__Material shown__:
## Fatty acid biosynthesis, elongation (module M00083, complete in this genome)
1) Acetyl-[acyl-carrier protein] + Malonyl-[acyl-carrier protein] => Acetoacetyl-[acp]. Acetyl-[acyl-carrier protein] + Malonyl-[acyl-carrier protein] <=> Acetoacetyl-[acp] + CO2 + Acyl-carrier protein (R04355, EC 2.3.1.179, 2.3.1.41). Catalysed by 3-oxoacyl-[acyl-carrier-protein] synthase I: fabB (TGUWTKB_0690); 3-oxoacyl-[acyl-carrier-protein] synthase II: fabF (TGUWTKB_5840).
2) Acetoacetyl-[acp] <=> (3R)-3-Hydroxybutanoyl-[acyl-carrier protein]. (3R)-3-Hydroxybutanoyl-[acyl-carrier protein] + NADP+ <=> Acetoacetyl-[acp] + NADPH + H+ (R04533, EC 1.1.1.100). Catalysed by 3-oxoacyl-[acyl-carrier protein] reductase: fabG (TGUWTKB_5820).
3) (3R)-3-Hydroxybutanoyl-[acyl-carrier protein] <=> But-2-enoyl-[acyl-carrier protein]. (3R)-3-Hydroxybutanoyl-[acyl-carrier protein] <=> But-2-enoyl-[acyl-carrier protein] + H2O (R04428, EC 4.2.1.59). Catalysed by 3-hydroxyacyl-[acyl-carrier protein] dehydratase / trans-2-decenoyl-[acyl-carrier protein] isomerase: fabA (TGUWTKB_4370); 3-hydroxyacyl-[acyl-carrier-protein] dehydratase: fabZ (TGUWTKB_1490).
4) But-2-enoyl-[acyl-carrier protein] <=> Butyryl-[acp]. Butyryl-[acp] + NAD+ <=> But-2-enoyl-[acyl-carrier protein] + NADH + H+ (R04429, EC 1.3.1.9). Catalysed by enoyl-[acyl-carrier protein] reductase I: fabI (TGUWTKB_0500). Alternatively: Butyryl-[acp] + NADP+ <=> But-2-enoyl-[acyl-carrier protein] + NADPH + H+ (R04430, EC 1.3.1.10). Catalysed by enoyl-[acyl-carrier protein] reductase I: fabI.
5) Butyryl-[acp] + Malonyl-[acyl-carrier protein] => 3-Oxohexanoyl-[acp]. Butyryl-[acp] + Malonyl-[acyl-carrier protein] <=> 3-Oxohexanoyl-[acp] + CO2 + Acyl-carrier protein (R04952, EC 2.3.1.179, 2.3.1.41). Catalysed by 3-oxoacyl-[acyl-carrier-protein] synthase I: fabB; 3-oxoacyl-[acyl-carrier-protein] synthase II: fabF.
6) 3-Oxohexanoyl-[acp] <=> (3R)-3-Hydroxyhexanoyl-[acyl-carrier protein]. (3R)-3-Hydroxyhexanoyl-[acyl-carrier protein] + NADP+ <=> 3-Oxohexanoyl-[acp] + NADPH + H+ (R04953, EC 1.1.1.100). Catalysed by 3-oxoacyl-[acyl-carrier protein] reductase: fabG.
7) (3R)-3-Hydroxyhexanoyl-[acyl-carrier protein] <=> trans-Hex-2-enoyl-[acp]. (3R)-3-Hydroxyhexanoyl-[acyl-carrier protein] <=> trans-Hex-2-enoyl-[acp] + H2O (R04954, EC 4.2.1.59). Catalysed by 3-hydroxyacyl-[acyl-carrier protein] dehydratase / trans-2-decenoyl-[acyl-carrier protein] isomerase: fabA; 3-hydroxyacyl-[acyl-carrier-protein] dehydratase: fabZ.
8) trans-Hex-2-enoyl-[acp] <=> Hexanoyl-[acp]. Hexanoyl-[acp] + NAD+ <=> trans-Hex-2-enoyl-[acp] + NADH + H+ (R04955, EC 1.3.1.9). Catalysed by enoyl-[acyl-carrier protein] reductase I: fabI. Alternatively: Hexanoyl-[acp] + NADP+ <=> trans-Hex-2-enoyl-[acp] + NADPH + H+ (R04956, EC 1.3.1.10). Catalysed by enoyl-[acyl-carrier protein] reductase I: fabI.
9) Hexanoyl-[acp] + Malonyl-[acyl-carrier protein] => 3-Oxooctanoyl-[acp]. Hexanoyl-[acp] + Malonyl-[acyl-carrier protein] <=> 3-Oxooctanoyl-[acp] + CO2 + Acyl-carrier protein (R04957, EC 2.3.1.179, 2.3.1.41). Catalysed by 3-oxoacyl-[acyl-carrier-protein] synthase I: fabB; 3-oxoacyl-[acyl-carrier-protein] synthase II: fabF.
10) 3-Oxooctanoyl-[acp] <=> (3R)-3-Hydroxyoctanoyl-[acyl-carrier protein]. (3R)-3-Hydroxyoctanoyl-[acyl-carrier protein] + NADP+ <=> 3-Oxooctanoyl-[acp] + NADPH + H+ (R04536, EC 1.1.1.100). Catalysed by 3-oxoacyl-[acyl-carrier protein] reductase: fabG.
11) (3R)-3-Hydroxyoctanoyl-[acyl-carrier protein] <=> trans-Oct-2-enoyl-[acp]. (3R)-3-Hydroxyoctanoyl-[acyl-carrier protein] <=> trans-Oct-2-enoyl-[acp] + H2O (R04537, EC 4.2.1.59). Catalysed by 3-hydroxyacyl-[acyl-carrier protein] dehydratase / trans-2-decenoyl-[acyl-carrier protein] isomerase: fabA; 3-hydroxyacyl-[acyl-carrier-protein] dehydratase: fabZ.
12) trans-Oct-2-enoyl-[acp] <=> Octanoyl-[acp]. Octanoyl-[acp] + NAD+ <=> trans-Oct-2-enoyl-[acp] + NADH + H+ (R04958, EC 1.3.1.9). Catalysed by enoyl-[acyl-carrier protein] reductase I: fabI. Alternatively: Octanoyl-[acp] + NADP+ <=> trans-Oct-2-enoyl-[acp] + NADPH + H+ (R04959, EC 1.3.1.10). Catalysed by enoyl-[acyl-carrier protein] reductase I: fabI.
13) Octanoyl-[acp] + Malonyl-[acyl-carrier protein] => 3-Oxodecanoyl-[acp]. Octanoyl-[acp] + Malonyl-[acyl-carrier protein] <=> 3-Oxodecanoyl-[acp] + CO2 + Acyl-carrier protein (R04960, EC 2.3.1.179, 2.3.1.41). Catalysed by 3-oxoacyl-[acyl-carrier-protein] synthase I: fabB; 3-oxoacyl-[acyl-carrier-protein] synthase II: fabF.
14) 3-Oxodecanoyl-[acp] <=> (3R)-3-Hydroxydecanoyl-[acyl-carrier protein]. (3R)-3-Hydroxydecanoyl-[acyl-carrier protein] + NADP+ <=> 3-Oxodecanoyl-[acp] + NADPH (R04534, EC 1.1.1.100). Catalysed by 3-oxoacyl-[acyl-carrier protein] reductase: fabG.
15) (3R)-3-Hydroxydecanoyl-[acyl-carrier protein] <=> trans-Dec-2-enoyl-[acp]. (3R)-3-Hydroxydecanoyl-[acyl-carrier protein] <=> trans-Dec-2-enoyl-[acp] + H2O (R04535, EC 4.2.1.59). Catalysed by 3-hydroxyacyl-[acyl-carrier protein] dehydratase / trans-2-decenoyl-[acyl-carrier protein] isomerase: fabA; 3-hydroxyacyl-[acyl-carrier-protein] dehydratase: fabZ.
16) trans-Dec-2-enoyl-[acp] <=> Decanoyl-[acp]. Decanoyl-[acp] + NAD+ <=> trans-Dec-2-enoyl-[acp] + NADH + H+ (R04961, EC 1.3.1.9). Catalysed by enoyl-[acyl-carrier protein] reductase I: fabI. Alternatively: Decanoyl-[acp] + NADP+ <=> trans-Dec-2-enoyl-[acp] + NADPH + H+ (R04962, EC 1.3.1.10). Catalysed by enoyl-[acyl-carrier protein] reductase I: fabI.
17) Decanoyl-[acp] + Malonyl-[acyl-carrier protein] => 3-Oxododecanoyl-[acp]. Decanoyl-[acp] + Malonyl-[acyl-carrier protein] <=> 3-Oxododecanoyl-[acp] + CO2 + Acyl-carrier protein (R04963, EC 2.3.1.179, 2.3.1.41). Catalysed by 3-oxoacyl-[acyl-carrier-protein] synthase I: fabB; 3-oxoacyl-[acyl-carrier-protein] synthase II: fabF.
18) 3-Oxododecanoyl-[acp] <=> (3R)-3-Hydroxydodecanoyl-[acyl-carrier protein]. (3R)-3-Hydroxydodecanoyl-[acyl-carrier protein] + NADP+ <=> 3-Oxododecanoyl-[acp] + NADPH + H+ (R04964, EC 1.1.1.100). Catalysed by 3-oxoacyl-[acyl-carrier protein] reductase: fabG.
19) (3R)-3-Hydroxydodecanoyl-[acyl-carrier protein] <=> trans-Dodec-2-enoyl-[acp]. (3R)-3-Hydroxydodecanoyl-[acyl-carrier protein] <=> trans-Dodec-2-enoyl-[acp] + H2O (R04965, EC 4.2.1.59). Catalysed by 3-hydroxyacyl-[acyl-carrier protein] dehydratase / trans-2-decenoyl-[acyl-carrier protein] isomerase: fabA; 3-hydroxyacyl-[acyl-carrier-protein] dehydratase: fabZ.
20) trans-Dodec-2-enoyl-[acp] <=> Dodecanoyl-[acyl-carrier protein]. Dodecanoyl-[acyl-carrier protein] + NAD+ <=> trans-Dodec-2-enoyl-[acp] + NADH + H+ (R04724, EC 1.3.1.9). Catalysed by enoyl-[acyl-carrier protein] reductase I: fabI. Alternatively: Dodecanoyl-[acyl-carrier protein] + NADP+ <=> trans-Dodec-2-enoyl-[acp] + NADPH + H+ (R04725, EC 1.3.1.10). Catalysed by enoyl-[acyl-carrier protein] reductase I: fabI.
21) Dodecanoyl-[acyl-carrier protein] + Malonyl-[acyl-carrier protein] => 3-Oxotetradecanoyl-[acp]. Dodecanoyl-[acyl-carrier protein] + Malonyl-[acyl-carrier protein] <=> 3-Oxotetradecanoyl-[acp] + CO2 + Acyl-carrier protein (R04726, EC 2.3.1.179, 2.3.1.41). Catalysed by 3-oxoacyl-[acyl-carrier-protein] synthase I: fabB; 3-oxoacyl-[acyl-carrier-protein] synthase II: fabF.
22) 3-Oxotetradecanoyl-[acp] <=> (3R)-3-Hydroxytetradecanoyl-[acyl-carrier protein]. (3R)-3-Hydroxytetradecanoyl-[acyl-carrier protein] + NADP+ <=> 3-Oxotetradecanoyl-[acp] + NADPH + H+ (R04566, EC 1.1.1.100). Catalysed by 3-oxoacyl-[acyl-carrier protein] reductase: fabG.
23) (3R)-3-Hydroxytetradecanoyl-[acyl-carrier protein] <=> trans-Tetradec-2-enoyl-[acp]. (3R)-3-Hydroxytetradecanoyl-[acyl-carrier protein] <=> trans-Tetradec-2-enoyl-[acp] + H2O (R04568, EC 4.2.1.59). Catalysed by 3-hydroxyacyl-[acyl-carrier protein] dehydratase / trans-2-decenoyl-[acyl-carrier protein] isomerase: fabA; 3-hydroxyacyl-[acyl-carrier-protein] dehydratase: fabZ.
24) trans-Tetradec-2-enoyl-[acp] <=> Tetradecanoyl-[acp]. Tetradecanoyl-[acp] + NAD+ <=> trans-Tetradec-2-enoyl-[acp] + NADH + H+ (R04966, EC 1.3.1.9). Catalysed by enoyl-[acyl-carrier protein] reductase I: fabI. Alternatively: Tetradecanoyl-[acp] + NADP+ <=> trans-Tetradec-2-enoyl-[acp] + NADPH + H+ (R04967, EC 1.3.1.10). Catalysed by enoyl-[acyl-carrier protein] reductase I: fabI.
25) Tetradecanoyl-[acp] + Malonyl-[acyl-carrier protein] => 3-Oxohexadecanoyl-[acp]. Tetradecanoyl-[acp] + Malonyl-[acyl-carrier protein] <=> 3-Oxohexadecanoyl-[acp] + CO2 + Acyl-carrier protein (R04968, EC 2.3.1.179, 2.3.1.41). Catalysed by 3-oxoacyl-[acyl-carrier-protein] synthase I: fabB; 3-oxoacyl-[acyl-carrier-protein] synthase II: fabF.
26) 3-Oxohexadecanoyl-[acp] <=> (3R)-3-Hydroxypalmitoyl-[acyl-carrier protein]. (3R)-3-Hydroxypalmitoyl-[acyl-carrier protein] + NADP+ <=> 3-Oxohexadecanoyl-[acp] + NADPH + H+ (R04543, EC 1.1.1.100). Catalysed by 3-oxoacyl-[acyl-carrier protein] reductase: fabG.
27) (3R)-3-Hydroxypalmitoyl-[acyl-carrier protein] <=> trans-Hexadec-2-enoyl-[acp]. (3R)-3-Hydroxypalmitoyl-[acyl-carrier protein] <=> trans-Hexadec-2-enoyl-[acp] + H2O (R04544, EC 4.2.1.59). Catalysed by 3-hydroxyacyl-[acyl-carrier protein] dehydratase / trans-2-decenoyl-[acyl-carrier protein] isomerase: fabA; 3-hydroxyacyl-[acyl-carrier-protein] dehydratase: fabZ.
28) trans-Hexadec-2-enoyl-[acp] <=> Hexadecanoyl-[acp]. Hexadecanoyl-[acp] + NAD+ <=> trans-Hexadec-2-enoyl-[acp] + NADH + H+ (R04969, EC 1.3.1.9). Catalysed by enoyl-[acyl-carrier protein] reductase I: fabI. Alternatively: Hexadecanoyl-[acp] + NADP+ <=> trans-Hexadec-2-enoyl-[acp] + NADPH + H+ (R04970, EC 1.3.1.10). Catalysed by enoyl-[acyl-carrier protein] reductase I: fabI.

__What to work on__: What do the lines above say from the one containing "11) (3R)-3-Hydroxyoctanoyl-[acyl-carrier protein]" down to the one containing "14) 3-Oxodecanoyl-[acp] <=>"? Return them exactly, both end lines included, and only them.

__Response to this exercise__:
11) (3R)-3-Hydroxyoctanoyl-[acyl-carrier protein] <=> trans-Oct-2-enoyl-[acp]. (3R)-3-Hydroxyoctanoyl-[acyl-carrier protein] <=> trans-Oct-2-enoyl-[acp] + H2O (R04537, EC 4.2.1.59). Catalysed by 3-hydroxyacyl-[acyl-carrier protein] dehydratase / trans-2-decenoyl-[acyl-carrier protein] isomerase: fabA; 3-hydroxyacyl-[acyl-carrier-protein] dehydratase: fabZ.
12) trans-Oct-2-enoyl-[acp] <=> Octanoyl-[acp]. Octanoyl-[acp] + NAD+ <=> trans-Oct-2-enoyl-[acp] + NADH + H+ (R04958, EC 1.3.1.9). Catalysed by enoyl-[acyl-carrier protein] reductase I: fabI. Alternatively: Octanoyl-[acp] + NADP+ <=> trans-Oct-2-enoyl-[acp] + NADPH + H+ (R04959, EC 1.3.1.10). Catalysed by enoyl-[acyl-carrier protein] reductase I: fabI.
13) Octanoyl-[acp] + Malonyl-[acyl-carrier protein] => 3-Oxodecanoyl-[acp]. Octanoyl-[acp] + Malonyl-[acyl-carrier protein] <=> 3-Oxodecanoyl-[acp] + CO2 + Acyl-carrier protein (R04960, EC 2.3.1.179, 2.3.1.41). Catalysed by 3-oxoacyl-[acyl-carrier-protein] synthase I: fabB; 3-oxoacyl-[acyl-carrier-protein] synthase II: fabF.
14) 3-Oxodecanoyl-[acp] <=> (3R)-3-Hydroxydecanoyl-[acyl-carrier protein]. (3R)-3-Hydroxydecanoyl-[acyl-carrier protein] + NADP+ <=> 3-Oxodecanoyl-[acp] + NADPH (R04534, EC 1.1.1.100). Catalysed by 3-oxoacyl-[acyl-carrier protein] reductase: fabG.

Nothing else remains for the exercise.